**TO DO:** The material below holds a span beginning at the line with "Regulation collected from" and ending at the line with "- L-alanine-D-glutamate [extracellular". Quote that span exactly, both ends included, and only that span.

**PROVIDED DATA:**
#####

Organism: Rattus norvegicus (translated from human by orthology)

Regulation collected from pathway and interaction resources:
- A0A0G2JSI8 regulates transcription of [this gene product] [HTRIdb; PMID 20610535]
- Binding partners, no direction known: A0A8I5ZZ91 [IntAct, Lit-BM-17; PMID 23985323]; Evl [ELM, LMPID; PMID 16631741]; Flnc [BioGRID, HINT, Lit-BM-17; PMID 23115302, 16631741]; Vasp [ELM, IntAct, LMPID, Lit-BM-17; PMID 16631741]

Target: Xirp1
Identifier: A0A8I5YBK9
- Myo-Inositol [extracellular space] ⇌ Myo-Inositol [periplasm]. Inositol transport via diffusion (extracellular to periplasm), no gene assigned.
- Isethionic acid [extracellular space] ⇌ Isethionic acid [periplasm]. Isethionate transport via diffusion (extracellular to periplasm), encoded by WP_067676210.1.
- Potassium [extracellular space] ⇌ Potassium [periplasm]. Potassium transport via diffusion (extracellular to periplasm), encoded by WP_067676210.1.
- L-alanine-D-glutamate [extracellular space] ⇌ L-alanine-D-glutamate [periplasm]. L-alanyl-D-glutamate transport via diffusion (extracellular to periplasm), no gene assigned.
- L-alanine-L-glutamate [extracellular space] ⇌ L-alanine-L-glutamate [periplasm]. L-alanyl-L-glutamate transport via diffusion (extracellular to periplasm), no gene assigned.
- Lactose [extracellular space] ⇌ Lactose [periplasm]. Lactose transport via diffusion (extracellular to periplasm), no gene assigned.
- L-Leucine [extracellular space] ⇌ L-Leucine [periplasm]. L-leucine transport via diffusion (extracellular to periplasm), encoded by WP_067676210.1.
- L-Lysine [extracellular space] ⇌ L-Lysine [periplasm]. L-lysine transport via diffusion (extracellular to periplasm), encoded by WP_067676210.1.
- D-Malate [extracellular space] ⇌ D-Malate [periplasm]. D-Malate transport via diffusion (extracellular to periplasm), no gene assigned.
- L-Malate [extracellular space] ⇌ L-Malate [periplasm]. Malate transport via diffusion (extracellular to periplasm), no gene assigned.
- Melibiose [extracellular space] ⇌ Melibiose [periplasm]. Melibiose transport via diffusion (extracellular to periplasm), no gene assigned.
- Methanol [extracellular space] ⇌ Methanol [periplasm]. Methanol transport via diffusion (extracellular to periplasm), encoded by WP_067676210.1.
- Magnesium [extracellular space] ⇌ Magnesium [periplasm]. Magnesium (Mg+2) transport via diffusion (extracellular to periplasm), encoded by WP_067676210.1.
- Mn2+ [extracellular space] ⇌ Mn2+ [periplasm]. Manganese (Mn+2) transport via diffusion (extracellular to periplasm), encoded by WP_067676210.1.
- Sodium [extracellular space] ⇌ Sodium [periplasm]. Sodium transport via diffusion (extracellular to periplasm), encoded by WP_067676210.1.
- Ammonium [extracellular space] ⇌ Ammonium [periplasm]. Ammonia transport via diffusion (extracellular to periplasm), encoded by WP_067676210.1 or spontaneous.
- Nickel [extracellular space] ⇌ Nickel [periplasm]. Nickel transport via diffusion (extracellular to periplasm), encoded by WP_067676210.1.
- Nitrite [extracellular space] ⇌ Nitrite [periplasm]. Nitrite transport via diffusion (extracellular to periplasm), encoded by WP_067676210.1.
- Nitrate [extracellular space] ⇌ Nitrate [periplasm]. Nitrate transport via diffusion (extracellular to periplasm), encoded by WP_067676210.1.
- Oxaloacetate [extracellular space] ⇌ Oxaloacetate [periplasm]. Oxaloacetate transport via diffusion extracellular to periplasm (EC 5.3.2.2), no gene assigned.
- Octanoate (n-C8:0) [extracellular space] ⇌ Octanoate (n-C8:0) [periplasm]. Octanoate transport via diffusion (extracellular to periplasm), no gene assigned.
- Orotate [extracellular space] ⇌ Orotate [periplasm]. Orotate transport via diffusion (extracellular to periplasm), no gene assigned.
- Phosphate [extracellular space] ⇌ Phosphate [periplasm]. Phosphate transport via diffusion (extracellular to periplasm), encoded by WP_067676210.1.
- Propionate (n-C3:0) [extracellular space] ⇌ Propionate (n-C3:0) [periplasm]. Propionate transport via diffusion, encoded by WP_067676210.1.
- L-Prolinylglycine [extracellular space] ⇌ L-Prolinylglycine [periplasm]. L-Prolinylglycine transport via diffusion (extracellular to periplasm), no gene assigned.
- Pyruvate [extracellular space] ⇌ Pyruvate [periplasm]. Pyruvate transport via diffusion (extracellular to periplasm), encoded by WP_067676210.1.
- D-Ribose [extracellular space] ⇌ D-Ribose [periplasm]. Ribose transport via diffusion (extracellular to periplasm), no gene assigned.
- Sulfate [extracellular space] ⇌ Sulfate [periplasm]. Sulfate transport via diffusion (extracellular to periplasm), encoded by WP_067676210.1.
- Sulfoacetate [extracellular space] ⇌ Sulfoacetate [periplasm]. Sulfoaceate transport via diffusion (extracellular to periplasm), encoded by WP_067676210.1.
- Taurine [extracellular space] ⇌ Taurine [periplasm]. Taurine transport via diffusion (extracellular to periplasm), encoded by WP_067676210.1.
- UMP [extracellular space] ⇌ UMP [periplasm]. UMP transport via diffusion (extracellular to periplasm), no gene assigned.
- L-Valine [extracellular space] ⇌ L-Valine [periplasm]. L-valine transport via diffusion (extracellular to periplasm), encoded by WP_067676210.1.
- Xanthosine 5'-phosphate [extracellular space] ⇌ Xanthosine 5'-phosphate [periplasm]. XMP transport via diffusion (extracellular to periplasm), no gene assigned.
- Xanthosine [extracellular space] ⇌ Xanthosine [periplasm]. Xanthosine transport via diffusion (extracellular to periplasm), no gene assigned.
- Zinc [extracellular space] ⇌ Zinc [periplasm]. Zinc (Zn+2) transport via diffusion (extracellular to periplasm), encoded by WP_067676210.1.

#####

**RESULT OF THE TASK:**
Regulation collected from pathway and interaction resources:
- A0A0G2JSI8 regulates transcription of [this gene product] [HTRIdb; PMID 20610535]
- Binding partners, no direction known: A0A8I5ZZ91 [IntAct, Lit-BM-17; PMID 23985323]; Evl [ELM, LMPID; PMID 16631741]; Flnc [BioGRID, HINT, Lit-BM-17; PMID 23115302, 16631741]; Vasp [ELM, IntAct, LMPID, Lit-BM-17; PMID 16631741]

Target: Xirp1
Identifier: A0A8I5YBK9
- Myo-Inositol [extracellular space] ⇌ Myo-Inositol [periplasm]. Inositol transport via diffusion (extracellular to periplasm), no gene assigned.
- Isethionic acid [extracellular space] ⇌ Isethionic acid [periplasm]. Isethionate transport via diffusion (extracellular to periplasm), encoded by WP_067676210.1.
- Potassium [extracellular space] ⇌ Potassium [periplasm]. Potassium transport via diffusion (extracellular to periplasm), encoded by WP_067676210.1.
- L-alanine-D-glutamate [extracellular space] ⇌ L-alanine-D-glutamate [periplasm]. L-alanyl-D-glutamate transport via diffusion (extracellular to periplasm), no gene assigned.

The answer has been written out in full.